EMBL GEMs Kocuria indica NIO 1021: Membrane Lipid Metabolism
Organism: Kocuria indica NIO 1021
49 reactions and 20 genes.
The model file names no subsystems; reactions are grouped by the subsystem or pathway that their identifiers have in BiGG, VMH, KEGG or MetaCyc.

1. Acyl-CoA dehydrogenase (butanoyl-CoA), EC 1.3.99.3
   Butanoyl-CoA + FAD <-> Crotonoyl-CoA + FADH2  (cytosol)
   Genes: WP_085106553.1

2. 3-hydroxyacyl-CoA dehydratase (3-hydroxybutanoyl-CoA), EC 4.2.1.55
   (S)-3-Hydroxybutanoyl-CoA <-> Crotonoyl-CoA + H2O  (cytosol)
   Genes: WP_064846671.1 or WP_085106099.1 or WP_085106795.1 or WP_085107977.1 or WP_085108014.1 or WP_085108448.1 or WP_085108652.1

3. Acyl-CoA dehydrogenase (hexanoyl-CoA), EC 1.3.99.3
   FAD + Hexanoyl-CoA (n-C6:0CoA) <-> FADH2 + Trans-Hex-2-enoyl-CoA  (cytosol)
   Genes: WP_085106553.1

4. 3-hydroxyacyl-CoA dehydratase (3-hydroxyhexanoyl-CoA), EC 4.2.1.74
   (S)-3-Hydroxyhexanoyl-CoA <-> H2O + Trans-Hex-2-enoyl-CoA  (cytosol)
   Genes: WP_064846671.1 or WP_085106099.1 or WP_085106795.1 or WP_085107977.1 or WP_085108014.1 or WP_085108448.1 or WP_085108652.1

5. Acyl-CoA dehydrogenase (octanoyl-CoA), EC 1.3.99.3
   FAD + Octanoyl-CoA (n-C8:0CoA) <-> FADH2 + Trans-Oct-2-enoyl-CoA  (cytosol)
   Genes: WP_085106553.1

6. 3-hydroxyacyl-CoA dehydratase (3-hydroxyoctanoyl-CoA), EC 4.2.1.74
   (S)-3-Hydroxyoctanoyl-CoA <-> H2O + Trans-Oct-2-enoyl-CoA  (cytosol)
   Genes: WP_064846671.1 or WP_085106099.1 or WP_085106795.1 or WP_085107977.1 or WP_085108014.1 or WP_085108448.1 or WP_085108652.1

7. Acyl-CoA dehydrogenase (dodecanoyl-CoA), EC 1.3.99.3
   Dodecanoyl-CoA (n-C12:0CoA) + FAD -> Trans-Dodec-2-enoyl-CoA + FADH2  (cytosol)
   Genes: WP_085106553.1

8. 3-hydroxyacyl-CoA dehydratase (3-hydroxydodecanoyl-CoA), EC 4.2.1.74
   (S)-3-Hydroxydodecanoyl-CoA <-> Trans-Dodec-2-enoyl-CoA + H2O  (cytosol)
   Genes: WP_064846671.1 or WP_085106099.1 or WP_085106795.1 or WP_085107977.1 or WP_085108014.1 or WP_085108448.1 or WP_085108652.1

9. Acyl-CoA dehydrogenase (tetradecanoyl-CoA), EC 1.3.99.3
   FAD + Tetradecanoyl-CoA (n-C14:0CoA) <-> FADH2 + Trans-Tetradec-2-enoyl-CoA  (cytosol)
   Genes: WP_085106553.1

10. 3-cis-2-trans-enoyl-CoA isomerase, EC 5.3.3.8
   Tetradecenoyl-CoA (n-C14:1CoA) <-> Trans-Tetradec-2-enoyl-CoA  (cytosol)
   Genes: WP_064846671.1 or WP_085106099.1 or WP_085107977.1 or WP_085108014.1 or WP_085108448.1

11. 3-hydroxyacyl-CoA dehydratase (3-hydroxytetradecanoyl-CoA), EC 4.2.1.74
   (S)-3-Hydroxytetradecanoyl-CoA <-> H2O + Trans-Tetradec-2-enoyl-CoA  (cytosol)
   Genes: WP_064846671.1 or WP_085106099.1 or WP_085106795.1 or WP_085107977.1 or WP_085108014.1 or WP_085108448.1 or WP_085108652.1

12. Acyl-CoA dehydrogenase (octadecanoyl-CoA)
   FAD + Stearoyl-CoA (n-C18:0CoA) <-> FADH2 + Trans-Octadec-2-enoyl-CoA  (cytosol)
   Genes: WP_085106553.1

13. 3-cis-2-trans-enoyl-CoA isomerase, EC 5.3.3.8
   Octadecenoyl-CoA (n-C18:1CoA) <-> Trans-Octadec-2-enoyl-CoA  (cytosol)
   Genes: WP_064846671.1 or WP_085106099.1 or WP_085107977.1 or WP_085108014.1 or WP_085108448.1

14. 3-hydroxyacyl-CoA dehydratase (3-hydroxyoctadecanoyl-CoA), EC 4.2.1.134
   (S)-3-Hydroxyoctadecanoyl-CoA <-> H2O + Trans-Octadec-2-enoyl-CoA  (cytosol)
   Genes: WP_064846671.1 or WP_085106099.1 or WP_085107977.1 or WP_085108014.1 or WP_085108448.1 or WP_085108652.1

15. 3-cis-2-trans-enoyl-CoA isomerase, EC 5.3.3.8
   Hexadecenoyl-CoA (n-C16:1CoA) <-> Trans-Hexadec-2-enoyl-CoA  (cytosol)
   Genes: WP_064846671.1 or WP_085106099.1 or WP_085107977.1 or WP_085108014.1 or WP_085108448.1

16. Acyl-CoA dehydrogenase (hexadecanoyl-CoA), EC 1.3.99.3
   FAD + Palmitoyl-CoA (n-C16:0CoA) <-> FADH2 + Trans-Hexadec-2-enoyl-CoA  (cytosol)
   Genes: WP_085106553.1

17. 3-hydroxyacyl-CoA dehydratase (3-hydroxyhexadecanoyl-CoA), EC 4.2.1.74
   (S)-3-Hydroxyhexadecanoyl-CoA <-> H2O + Trans-Hexadec-2-enoyl-CoA  (cytosol)
   Genes: WP_064846671.1 or WP_085106099.1 or WP_085106795.1 or WP_085107977.1 or WP_085108014.1 or WP_085108448.1 or WP_085108652.1

18. Acetyl-CoA C-acetyltransferase, EC 2.3.1.9
   2 Acetyl-CoA <-> Acetoacetyl-CoA + CoA  (cytosol)
   Genes: WP_085106621.1 or WP_085107954.1 or WP_085107974.1

19. 3-hydroxyacyl-CoA dehydrogenase (acetoacetyl-CoA), EC 1.1.1.35
   Acetoacetyl-CoA + H+ + NADH <-> (S)-3-Hydroxybutanoyl-CoA + NAD+  (cytosol)
   Genes: WP_085106251.1 or WP_085107980.1 or WP_085108448.1 or WP_085108652.1

20. 3-hydroxyacyl-CoA dehydrogenase (acetoacetyl-CoA), EC 1.1.1.35
   (S)-3-Hydroxybutanoyl-CoA + NAD+ -> Acetoacetyl-CoA + H+ + NADH  (cytosol)
   Genes: WP_085106800.1 or WP_085108448.1 or WP_085108652.1

21. 3-ketoacyl-CoA thiolase, EC 2.3.1.9
   Acetoacetyl-CoA + CoA -> 2 Acetyl-CoA  (cytosol)
   Genes: WP_085106621.1

22. Acetyl-CoA C-acyltransferase (butanoyl-CoA) (r), EC 2.3.1.9
   Acetyl-CoA + Butanoyl-CoA <-> 3-Oxohexanoyl-CoA + CoA  (cytosol)
   Genes: WP_085106621.1

23. 3-hydroxyacyl-CoA dehydrogenase (3-oxohexanoyl-CoA), EC 1.1.1.35
   3-Oxohexanoyl-CoA + H+ + NADH <-> (S)-3-Hydroxyhexanoyl-CoA + NAD+  (cytosol)
   Genes: WP_085106251.1 or WP_085107980.1 or WP_085108448.1 or WP_085108652.1

24. 3-hydroxyacyl-CoA dehydrogenase (3-oxohexanoyl-CoA), EC 1.1.1.35
   (S)-3-Hydroxyhexanoyl-CoA + NAD+ -> 3-Oxohexanoyl-CoA + H+ + NADH  (cytosol)
   Genes: WP_085106800.1 or WP_085108448.1 or WP_085108652.1

25. Acetyl-CoA C-acyltransferase (hexanoyl-CoA) (r), EC 2.3.1.9
   Acetyl-CoA + Hexanoyl-CoA (n-C6:0CoA) <-> 3-Oxooctanoyl-CoA + CoA  (cytosol)
   Genes: WP_085106621.1

26. 3-hydroxyacyl-CoA dehydrogenase (3-oxooctanoyl-CoA), EC 1.1.1.35
   3-Oxooctanoyl-CoA + H+ + NADH <-> (S)-3-Hydroxyoctanoyl-CoA + NAD+  (cytosol)
   Genes: WP_085106251.1 or WP_085107980.1 or WP_085108448.1 or WP_085108652.1

27. 3-hydroxyacyl-CoA dehydrogenase (3-oxooctanoyl-CoA), EC 1.1.1.35
   (S)-3-Hydroxyoctanoyl-CoA + NAD+ -> 3-Oxooctanoyl-CoA + H+ + NADH  (cytosol)
   Genes: WP_085106800.1 or WP_085108448.1 or WP_085108652.1

28. Acetyl-CoA C-acyltransferase (octanoyl-CoA) (r), EC 2.3.1.9
   Acetyl-CoA + Octanoyl-CoA (n-C8:0CoA) <-> 3-Oxodecanoyl-CoA + CoA  (cytosol)
   Genes: WP_085106621.1

29. 3-hydroxyacyl-CoA dehydrogenase (3-oxodecanoyl-CoA), EC 1.1.1.35
   3-Oxodecanoyl-CoA + H+ + NADH <-> (S)-3-Hydroxydecanoyl-CoA + NAD+  (cytosol)
   Genes: WP_085106251.1 or WP_085107980.1 or WP_085108448.1 or WP_085108652.1

30. 3-hydroxyacyl-CoA dehydratase (3-hydroxydecanoyl-CoA), EC 4.2.1.74
   (S)-3-Hydroxydecanoyl-CoA <-> Trans-Dec-2-enoyl-CoA + H2O  (cytosol)
   Genes: WP_064846671.1 or WP_085106099.1 or WP_085106795.1 or WP_085107977.1 or WP_085108014.1 or WP_085108448.1 or WP_085108652.1

31. Acyl-CoA dehydrogenase (decanoyl-CoA), EC 1.3.99.3
   Decanoyl-CoA (n-C10:0CoA) + FAD <-> Trans-Dec-2-enoyl-CoA + FADH2  (cytosol)
   Genes: WP_085106553.1

32. 3-hydroxyacyl-CoA dehydrogenase (3-oxodecanoyl-CoA), EC 1.1.1.35
   (S)-3-Hydroxydecanoyl-CoA + NAD+ -> 3-Oxodecanoyl-CoA + H+ + NADH  (cytosol)
   Genes: WP_085106800.1 or WP_085108448.1 or WP_085108652.1

33. Acetyl-CoA C-acyltransferase (dodecanoyl-CoA) (r), EC 2.3.1.9
   Acetyl-CoA + Dodecanoyl-CoA (n-C12:0CoA) <-> 3-Oxotetradecanoyl-CoA + CoA  (cytosol)
   Genes: WP_085106621.1

34. 3-hydroxyacyl-CoA dehydrogenase (3-oxotetradecanoyl-CoA), EC 1.1.1.35
   3-Oxotetradecanoyl-CoA + H+ + NADH <-> (S)-3-Hydroxytetradecanoyl-CoA + NAD+  (cytosol)
   Genes: WP_085106251.1 or WP_085107980.1 or WP_085108448.1 or WP_085108652.1

35. 3-hydroxyacyl-CoA dehydrogenase (3-oxotetradecanoyl-CoA), EC 1.1.1.35
   (S)-3-Hydroxytetradecanoyl-CoA + NAD+ -> 3-Oxotetradecanoyl-CoA + H+ + NADH  (cytosol)
   Genes: WP_085106800.1 or WP_085108448.1 or WP_085108652.1

36. Acetyl-CoA C-acyltransferase (tetradecanoyl-CoA) (r), EC 2.3.1.9
   Acetyl-CoA + Tetradecanoyl-CoA (n-C14:0CoA) <-> 3-Oxohexadecanoyl-CoA + CoA  (cytosol)
   Genes: WP_085106621.1

37. 3-hydroxyacyl-CoA dehydrogenase (3-oxohexadecanoyl-CoA), EC 1.1.1.35
   3-Oxohexadecanoyl-CoA + H+ + NADH <-> (S)-3-Hydroxyhexadecanoyl-CoA + NAD+  (cytosol)
   Genes: WP_085106251.1 or WP_085107980.1 or WP_085108448.1 or WP_085108652.1

38. 3-hydroxyacyl-CoA dehydrogenase (3-oxohexadecanoyl-CoA), EC 1.1.1.35
   (S)-3-Hydroxyhexadecanoyl-CoA + NAD+ -> 3-Oxohexadecanoyl-CoA + H+ + NADH  (cytosol)
   Genes: WP_085106800.1 or WP_085108448.1 or WP_085108652.1

39. Acetyl-CoA acyltransferase (hexadecanoyl-CoA), (r)
   3-Oxooctadecanoyl-CoA + CoA <-> Acetyl-CoA + Palmitoyl-CoA (n-C16:0CoA)  (cytosol)
   Genes: WP_085106621.1

40. Acetyl-CoA carboxylase, EC 6.4.1.2
   Acetyl-CoA + ATP + Bicarbonate -> ADP + H+ + Malonyl-CoA + Phosphate  (cytosol)

41. Malonyl-CoA-ACP transacylase, EC 2.3.1.86
   Acyl carrier protein + Malonyl-CoA <-> CoA + Malonyl-[acyl-carrier protein]  (cytosol)
   Genes: WP_085106277.1 or (WP_085106606.1 and WP_085108419.1)

42. Beta-ketoacyl-ACP synthase, EC 2.3.1.86
   Acetyl-ACP + H+ + Malonyl-[acyl-carrier protein] -> Acyl carrier protein + Acetoacetyl-ACP + CO2  (cytosol)
   Genes: WP_064846119.1 and WP_085106293.1

43. Acetyl-CoA ACP transacylase, EC 2.3.1.86
   Acyl carrier protein + Acetyl-CoA <-> Acetyl-ACP + CoA  (cytosol)
   Genes: WP_085106293.1 or (WP_035964527.1 and WP_085106293.1) or (WP_085106606.1 and WP_085108419.1)

44. Malonyl-ACP decarboxylase, EC 4.1.1.87
   H+ + Malonyl-[acyl-carrier protein] -> Acetyl-ACP + CO2  (cytosol)
   Genes: WP_064846119.1

45. Acetyl-CoA C-acyltransferase (decanoyl-CoA) (r), EC 2.3.1.9
   3-Oxododecanoyl-CoA + CoA -> Acetyl-CoA + Decanoyl-CoA (n-C10:0CoA)  (cytosol)
   Genes: WP_085106621.1

46. 3-hydroxyacyl-CoA dehydrogenase (3-oxododecanoyl-CoA), EC 1.1.1.35
   3-Oxododecanoyl-CoA + H+ + NADH <-> (S)-3-Hydroxydodecanoyl-CoA + NAD+  (cytosol)
   Genes: WP_085106251.1 or WP_085107980.1 or WP_085108448.1 or WP_085108652.1

47. 3-hydroxyacyl-CoA dehydrogenase (3-oxododecanoyl-CoA), EC 1.1.1.35
   (S)-3-Hydroxydodecanoyl-CoA + NAD+ -> 3-Oxododecanoyl-CoA + H+ + NADH  (cytosol)
   Genes: WP_085106800.1 or WP_085108448.1 or WP_085108652.1

48. 3-hydroxyacyl-CoA dehydrogenase (3-oxooctadecanoyl-CoA), peroxisomal, EC 1.1.1.35
   3-Oxooctadecanoyl-CoA + H+ + NADH <-> (S)-3-Hydroxyoctadecanoyl-CoA + NAD+  (cytosol)
   Genes: WP_085106251.1 or WP_085107980.1 or WP_085108448.1 or WP_085108652.1

49. 3-hydroxyacyl-CoA dehydrogenase (3-oxooctadecanoyl-CoA), EC 1.1.1.35
   (S)-3-Hydroxyoctadecanoyl-CoA + NAD+ -> 3-Oxooctadecanoyl-CoA + H+ + NADH  (cytosol)
   Genes: WP_085108448.1 or WP_085108652.1

Genes: WP_085106621.1, WP_085107954.1, WP_085107974.1, WP_085106553.1, WP_085106293.1, WP_035964527.1, WP_085106606.1, WP_085108419.1, WP_064846671.1, WP_085106099.1, WP_085107977.1, WP_085108014.1, WP_085108448.1, WP_085106795.1, WP_085108652.1, WP_085106251.1, WP_085107980.1, WP_085106800.1, WP_064846119.1, WP_085106277.1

+ + +

## Problem description
Find where the line with "4. 3-hydroxyacyl-CoA dehydratase (3-hydroxyhexanoyl-CoA), EC" sits in the material above, then copy exactly from it through the line with "5. Acyl-CoA dehydrogenase". Add no other line.

## Answer section
4. 3-hydroxyacyl-CoA dehydratase (3-hydroxyhexanoyl-CoA), EC 4.2.1.74
   (S)-3-Hydroxyhexanoyl-CoA <-> H2O + Trans-Hex-2-enoyl-CoA  (cytosol)
   Genes: WP_064846671.1 or WP_085106099.1 or WP_085106795.1 or WP_085107977.1 or WP_085108014.1 or WP_085108448.1 or WP_085108652.1

5. Acyl-CoA dehydrogenase (octanoyl-CoA), EC 1.3.99.3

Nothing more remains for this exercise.